## PROMPT
Among the entries below, one stretch runs from the line that contains "- hsa-miR-505-5p" through the line that contains "- AT4G39170 (Sec14p-like". Repeat that stretch exactly, ends included, and only that.

## Stored entries

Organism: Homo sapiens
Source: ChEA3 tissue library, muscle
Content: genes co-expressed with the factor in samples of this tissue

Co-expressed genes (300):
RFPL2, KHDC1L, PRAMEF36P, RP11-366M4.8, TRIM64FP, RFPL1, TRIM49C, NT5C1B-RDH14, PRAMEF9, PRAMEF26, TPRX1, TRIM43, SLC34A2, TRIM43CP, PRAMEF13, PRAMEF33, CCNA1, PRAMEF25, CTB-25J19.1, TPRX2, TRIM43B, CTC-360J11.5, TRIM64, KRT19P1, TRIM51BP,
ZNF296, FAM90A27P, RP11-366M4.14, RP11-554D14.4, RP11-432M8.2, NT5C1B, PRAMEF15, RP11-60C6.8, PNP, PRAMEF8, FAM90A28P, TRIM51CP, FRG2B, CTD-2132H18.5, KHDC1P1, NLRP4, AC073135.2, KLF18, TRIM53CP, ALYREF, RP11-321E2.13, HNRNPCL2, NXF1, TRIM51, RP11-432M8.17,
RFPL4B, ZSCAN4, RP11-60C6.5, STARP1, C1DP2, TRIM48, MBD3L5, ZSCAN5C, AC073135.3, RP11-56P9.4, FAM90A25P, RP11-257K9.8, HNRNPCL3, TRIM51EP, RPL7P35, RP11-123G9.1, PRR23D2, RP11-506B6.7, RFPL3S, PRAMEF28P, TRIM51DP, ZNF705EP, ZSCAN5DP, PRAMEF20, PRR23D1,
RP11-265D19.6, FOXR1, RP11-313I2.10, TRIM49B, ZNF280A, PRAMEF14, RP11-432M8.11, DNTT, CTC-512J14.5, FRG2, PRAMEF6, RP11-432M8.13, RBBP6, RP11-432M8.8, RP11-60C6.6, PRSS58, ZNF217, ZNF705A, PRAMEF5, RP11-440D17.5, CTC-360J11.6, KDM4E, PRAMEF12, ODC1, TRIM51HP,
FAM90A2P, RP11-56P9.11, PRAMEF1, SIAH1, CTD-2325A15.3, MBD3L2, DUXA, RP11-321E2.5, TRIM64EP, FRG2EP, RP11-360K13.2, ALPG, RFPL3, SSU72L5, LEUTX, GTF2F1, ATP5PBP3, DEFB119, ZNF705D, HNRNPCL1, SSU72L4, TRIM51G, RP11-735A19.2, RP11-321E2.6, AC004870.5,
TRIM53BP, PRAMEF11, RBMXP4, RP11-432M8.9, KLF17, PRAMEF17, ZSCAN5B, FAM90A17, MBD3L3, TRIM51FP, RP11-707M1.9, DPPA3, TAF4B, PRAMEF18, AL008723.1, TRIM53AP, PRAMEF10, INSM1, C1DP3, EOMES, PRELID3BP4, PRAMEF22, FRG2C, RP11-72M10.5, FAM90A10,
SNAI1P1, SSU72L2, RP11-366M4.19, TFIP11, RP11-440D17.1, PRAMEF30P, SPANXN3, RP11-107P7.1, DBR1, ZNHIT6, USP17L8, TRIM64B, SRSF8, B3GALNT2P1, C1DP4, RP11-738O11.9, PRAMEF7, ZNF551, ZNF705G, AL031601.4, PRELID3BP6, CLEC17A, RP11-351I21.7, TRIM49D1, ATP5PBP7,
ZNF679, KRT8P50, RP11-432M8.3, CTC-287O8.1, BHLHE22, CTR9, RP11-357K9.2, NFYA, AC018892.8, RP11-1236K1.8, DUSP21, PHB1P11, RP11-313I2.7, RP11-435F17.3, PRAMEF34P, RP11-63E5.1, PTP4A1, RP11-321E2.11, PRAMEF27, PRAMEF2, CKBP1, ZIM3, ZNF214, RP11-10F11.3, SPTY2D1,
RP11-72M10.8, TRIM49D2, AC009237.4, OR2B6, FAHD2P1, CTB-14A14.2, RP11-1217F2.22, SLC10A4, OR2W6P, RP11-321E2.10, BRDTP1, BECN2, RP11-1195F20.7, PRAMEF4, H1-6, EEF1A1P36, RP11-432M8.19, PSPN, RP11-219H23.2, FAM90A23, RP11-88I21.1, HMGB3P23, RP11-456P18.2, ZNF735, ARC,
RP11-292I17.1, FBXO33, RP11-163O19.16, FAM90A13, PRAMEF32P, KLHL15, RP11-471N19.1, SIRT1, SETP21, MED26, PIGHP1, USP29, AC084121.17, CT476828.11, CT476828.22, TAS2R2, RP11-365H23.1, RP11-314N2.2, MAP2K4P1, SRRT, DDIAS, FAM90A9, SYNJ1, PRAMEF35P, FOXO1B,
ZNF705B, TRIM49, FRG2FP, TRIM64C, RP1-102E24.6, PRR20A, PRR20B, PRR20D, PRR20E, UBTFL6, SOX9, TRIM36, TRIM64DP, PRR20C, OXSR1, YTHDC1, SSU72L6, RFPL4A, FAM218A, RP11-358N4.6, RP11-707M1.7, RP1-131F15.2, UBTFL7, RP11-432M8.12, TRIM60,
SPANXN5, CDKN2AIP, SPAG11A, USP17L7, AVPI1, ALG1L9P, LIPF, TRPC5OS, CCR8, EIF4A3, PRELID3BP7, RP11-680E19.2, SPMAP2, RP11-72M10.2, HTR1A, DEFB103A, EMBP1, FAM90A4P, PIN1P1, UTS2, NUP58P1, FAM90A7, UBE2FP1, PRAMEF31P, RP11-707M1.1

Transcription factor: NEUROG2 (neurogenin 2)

* * *

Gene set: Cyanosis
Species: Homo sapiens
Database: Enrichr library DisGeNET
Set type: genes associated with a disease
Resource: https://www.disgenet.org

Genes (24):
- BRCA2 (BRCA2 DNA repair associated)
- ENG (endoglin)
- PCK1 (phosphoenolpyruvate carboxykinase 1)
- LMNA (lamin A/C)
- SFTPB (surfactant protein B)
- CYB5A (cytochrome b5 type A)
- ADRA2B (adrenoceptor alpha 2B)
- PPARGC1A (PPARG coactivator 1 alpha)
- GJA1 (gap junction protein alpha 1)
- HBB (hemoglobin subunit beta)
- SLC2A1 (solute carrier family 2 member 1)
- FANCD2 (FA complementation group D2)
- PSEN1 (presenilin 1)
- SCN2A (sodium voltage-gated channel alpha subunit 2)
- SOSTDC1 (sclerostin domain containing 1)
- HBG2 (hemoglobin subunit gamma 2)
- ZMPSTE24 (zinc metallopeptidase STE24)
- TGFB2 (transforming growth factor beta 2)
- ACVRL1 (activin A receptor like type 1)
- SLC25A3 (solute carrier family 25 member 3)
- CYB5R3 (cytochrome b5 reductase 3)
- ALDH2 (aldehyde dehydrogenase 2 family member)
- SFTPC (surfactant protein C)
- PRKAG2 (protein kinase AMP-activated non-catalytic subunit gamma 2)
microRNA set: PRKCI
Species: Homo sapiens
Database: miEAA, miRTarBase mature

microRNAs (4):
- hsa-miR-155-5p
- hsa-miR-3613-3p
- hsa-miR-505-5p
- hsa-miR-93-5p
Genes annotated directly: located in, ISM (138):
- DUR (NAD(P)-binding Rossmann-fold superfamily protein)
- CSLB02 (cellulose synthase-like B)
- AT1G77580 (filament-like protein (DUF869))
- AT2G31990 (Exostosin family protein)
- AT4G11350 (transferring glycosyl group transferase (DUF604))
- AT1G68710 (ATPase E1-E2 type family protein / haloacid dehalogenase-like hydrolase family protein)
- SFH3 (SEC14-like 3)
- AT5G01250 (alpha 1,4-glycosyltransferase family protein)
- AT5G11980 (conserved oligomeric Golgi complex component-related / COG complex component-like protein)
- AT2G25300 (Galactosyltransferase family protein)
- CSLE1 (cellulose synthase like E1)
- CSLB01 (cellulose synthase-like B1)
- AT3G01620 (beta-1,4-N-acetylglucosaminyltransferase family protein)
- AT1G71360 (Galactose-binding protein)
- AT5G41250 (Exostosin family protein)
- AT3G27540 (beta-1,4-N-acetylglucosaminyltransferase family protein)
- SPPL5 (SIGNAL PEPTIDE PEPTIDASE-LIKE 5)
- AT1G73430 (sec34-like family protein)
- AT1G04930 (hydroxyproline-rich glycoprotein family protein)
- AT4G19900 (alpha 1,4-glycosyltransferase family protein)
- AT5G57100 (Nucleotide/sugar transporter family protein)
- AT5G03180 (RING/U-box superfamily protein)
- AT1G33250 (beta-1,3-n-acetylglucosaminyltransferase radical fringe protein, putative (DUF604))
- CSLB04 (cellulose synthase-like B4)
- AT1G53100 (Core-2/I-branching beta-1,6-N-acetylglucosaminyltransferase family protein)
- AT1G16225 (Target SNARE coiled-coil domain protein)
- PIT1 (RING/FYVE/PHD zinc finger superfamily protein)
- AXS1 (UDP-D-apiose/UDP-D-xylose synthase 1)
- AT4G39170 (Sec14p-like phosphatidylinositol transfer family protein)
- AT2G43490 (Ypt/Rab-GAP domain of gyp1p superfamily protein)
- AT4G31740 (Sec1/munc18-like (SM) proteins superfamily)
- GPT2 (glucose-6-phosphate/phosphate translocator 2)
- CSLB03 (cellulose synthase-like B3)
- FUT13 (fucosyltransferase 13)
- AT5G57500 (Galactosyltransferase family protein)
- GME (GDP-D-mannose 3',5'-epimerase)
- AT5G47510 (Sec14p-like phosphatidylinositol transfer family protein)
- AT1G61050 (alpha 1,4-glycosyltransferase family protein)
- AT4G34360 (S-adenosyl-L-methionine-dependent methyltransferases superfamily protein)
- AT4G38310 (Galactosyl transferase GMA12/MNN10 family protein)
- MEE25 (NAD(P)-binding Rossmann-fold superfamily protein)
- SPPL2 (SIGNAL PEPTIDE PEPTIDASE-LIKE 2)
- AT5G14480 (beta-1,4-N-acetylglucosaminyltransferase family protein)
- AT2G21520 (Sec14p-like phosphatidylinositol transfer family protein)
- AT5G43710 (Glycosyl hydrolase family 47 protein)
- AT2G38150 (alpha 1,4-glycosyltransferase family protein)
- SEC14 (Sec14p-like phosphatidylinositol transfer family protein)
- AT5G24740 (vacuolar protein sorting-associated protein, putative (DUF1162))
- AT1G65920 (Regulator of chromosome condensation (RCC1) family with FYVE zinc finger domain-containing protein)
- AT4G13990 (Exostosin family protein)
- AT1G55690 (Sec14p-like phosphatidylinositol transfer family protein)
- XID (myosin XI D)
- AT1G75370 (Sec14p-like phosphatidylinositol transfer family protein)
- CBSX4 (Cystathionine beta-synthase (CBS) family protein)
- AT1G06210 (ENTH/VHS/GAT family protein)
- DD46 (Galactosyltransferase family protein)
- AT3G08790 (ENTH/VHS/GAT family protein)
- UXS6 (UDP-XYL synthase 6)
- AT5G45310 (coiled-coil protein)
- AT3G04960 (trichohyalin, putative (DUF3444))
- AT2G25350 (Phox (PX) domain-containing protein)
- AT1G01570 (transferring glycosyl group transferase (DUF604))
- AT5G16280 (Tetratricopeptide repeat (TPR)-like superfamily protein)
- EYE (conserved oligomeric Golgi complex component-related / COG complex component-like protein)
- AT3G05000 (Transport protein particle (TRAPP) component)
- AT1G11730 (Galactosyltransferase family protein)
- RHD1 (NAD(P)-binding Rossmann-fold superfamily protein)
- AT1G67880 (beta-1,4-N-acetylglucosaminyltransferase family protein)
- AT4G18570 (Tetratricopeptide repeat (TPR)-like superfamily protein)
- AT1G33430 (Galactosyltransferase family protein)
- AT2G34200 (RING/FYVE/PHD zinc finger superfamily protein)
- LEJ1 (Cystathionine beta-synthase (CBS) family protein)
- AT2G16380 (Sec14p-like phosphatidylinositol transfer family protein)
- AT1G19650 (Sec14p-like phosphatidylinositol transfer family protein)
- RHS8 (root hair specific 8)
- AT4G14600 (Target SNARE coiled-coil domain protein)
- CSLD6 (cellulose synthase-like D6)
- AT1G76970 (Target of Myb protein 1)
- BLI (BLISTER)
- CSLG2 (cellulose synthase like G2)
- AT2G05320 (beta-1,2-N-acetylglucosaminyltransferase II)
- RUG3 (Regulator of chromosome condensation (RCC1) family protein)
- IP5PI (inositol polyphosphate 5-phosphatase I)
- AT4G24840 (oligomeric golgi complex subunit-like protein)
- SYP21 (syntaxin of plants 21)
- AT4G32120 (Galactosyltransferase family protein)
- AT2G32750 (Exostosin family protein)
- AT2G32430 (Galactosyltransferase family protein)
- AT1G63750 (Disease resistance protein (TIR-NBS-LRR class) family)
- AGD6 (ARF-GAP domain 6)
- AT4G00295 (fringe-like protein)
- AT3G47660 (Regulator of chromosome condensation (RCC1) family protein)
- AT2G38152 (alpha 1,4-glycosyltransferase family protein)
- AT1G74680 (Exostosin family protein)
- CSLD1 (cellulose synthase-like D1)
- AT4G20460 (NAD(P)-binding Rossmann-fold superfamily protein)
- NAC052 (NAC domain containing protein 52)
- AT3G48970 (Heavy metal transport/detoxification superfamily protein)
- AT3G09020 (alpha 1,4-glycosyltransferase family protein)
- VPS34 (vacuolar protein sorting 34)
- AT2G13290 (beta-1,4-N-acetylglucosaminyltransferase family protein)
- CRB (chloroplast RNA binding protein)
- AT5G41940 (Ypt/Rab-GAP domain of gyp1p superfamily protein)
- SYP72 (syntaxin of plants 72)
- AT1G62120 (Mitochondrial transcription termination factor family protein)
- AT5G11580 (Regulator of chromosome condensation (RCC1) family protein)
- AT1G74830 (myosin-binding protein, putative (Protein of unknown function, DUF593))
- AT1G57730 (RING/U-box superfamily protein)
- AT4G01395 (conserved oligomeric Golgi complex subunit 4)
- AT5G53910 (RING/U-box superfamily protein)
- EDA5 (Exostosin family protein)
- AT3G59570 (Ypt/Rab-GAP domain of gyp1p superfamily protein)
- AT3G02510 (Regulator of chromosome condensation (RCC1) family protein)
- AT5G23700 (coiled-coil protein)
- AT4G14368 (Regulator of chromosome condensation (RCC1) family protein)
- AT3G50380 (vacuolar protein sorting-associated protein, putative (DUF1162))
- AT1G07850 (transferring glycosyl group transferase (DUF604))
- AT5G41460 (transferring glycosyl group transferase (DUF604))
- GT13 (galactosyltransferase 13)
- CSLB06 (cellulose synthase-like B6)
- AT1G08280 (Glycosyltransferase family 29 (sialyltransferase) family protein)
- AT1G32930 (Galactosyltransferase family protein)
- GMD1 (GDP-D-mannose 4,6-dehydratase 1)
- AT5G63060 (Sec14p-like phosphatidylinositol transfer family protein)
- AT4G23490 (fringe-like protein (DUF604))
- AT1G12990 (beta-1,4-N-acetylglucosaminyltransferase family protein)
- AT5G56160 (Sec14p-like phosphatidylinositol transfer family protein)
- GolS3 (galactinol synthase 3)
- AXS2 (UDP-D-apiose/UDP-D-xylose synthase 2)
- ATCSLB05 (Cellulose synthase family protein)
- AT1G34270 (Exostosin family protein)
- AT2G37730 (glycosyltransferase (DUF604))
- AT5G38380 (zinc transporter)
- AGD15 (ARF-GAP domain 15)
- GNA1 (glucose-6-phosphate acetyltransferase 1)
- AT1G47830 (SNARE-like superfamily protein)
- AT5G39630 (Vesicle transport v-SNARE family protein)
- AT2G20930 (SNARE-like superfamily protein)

## RESULT
- hsa-miR-505-5p
- hsa-miR-93-5p
Genes annotated directly: located in, ISM (138):
- DUR (NAD(P)-binding Rossmann-fold superfamily protein)
- CSLB02 (cellulose synthase-like B)
- AT1G77580 (filament-like protein (DUF869))
- AT2G31990 (Exostosin family protein)
- AT4G11350 (transferring glycosyl group transferase (DUF604))
- AT1G68710 (ATPase E1-E2 type family protein / haloacid dehalogenase-like hydrolase family protein)
- SFH3 (SEC14-like 3)
- AT5G01250 (alpha 1,4-glycosyltransferase family protein)
- AT5G11980 (conserved oligomeric Golgi complex component-related / COG complex component-like protein)
- AT2G25300 (Galactosyltransferase family protein)
- CSLE1 (cellulose synthase like E1)
- CSLB01 (cellulose synthase-like B1)
- AT3G01620 (beta-1,4-N-acetylglucosaminyltransferase family protein)
- AT1G71360 (Galactose-binding protein)
- AT5G41250 (Exostosin family protein)
- AT3G27540 (beta-1,4-N-acetylglucosaminyltransferase family protein)
- SPPL5 (SIGNAL PEPTIDE PEPTIDASE-LIKE 5)
- AT1G73430 (sec34-like family protein)
- AT1G04930 (hydroxyproline-rich glycoprotein family protein)
- AT4G19900 (alpha 1,4-glycosyltransferase family protein)
- AT5G57100 (Nucleotide/sugar transporter family protein)
- AT5G03180 (RING/U-box superfamily protein)
- AT1G33250 (beta-1,3-n-acetylglucosaminyltransferase radical fringe protein, putative (DUF604))
- CSLB04 (cellulose synthase-like B4)
- AT1G53100 (Core-2/I-branching beta-1,6-N-acetylglucosaminyltransferase family protein)
- AT1G16225 (Target SNARE coiled-coil domain protein)
- PIT1 (RING/FYVE/PHD zinc finger superfamily protein)
- AXS1 (UDP-D-apiose/UDP-D-xylose synthase 1)
- AT4G39170 (Sec14p-like phosphatidylinositol transfer family protein)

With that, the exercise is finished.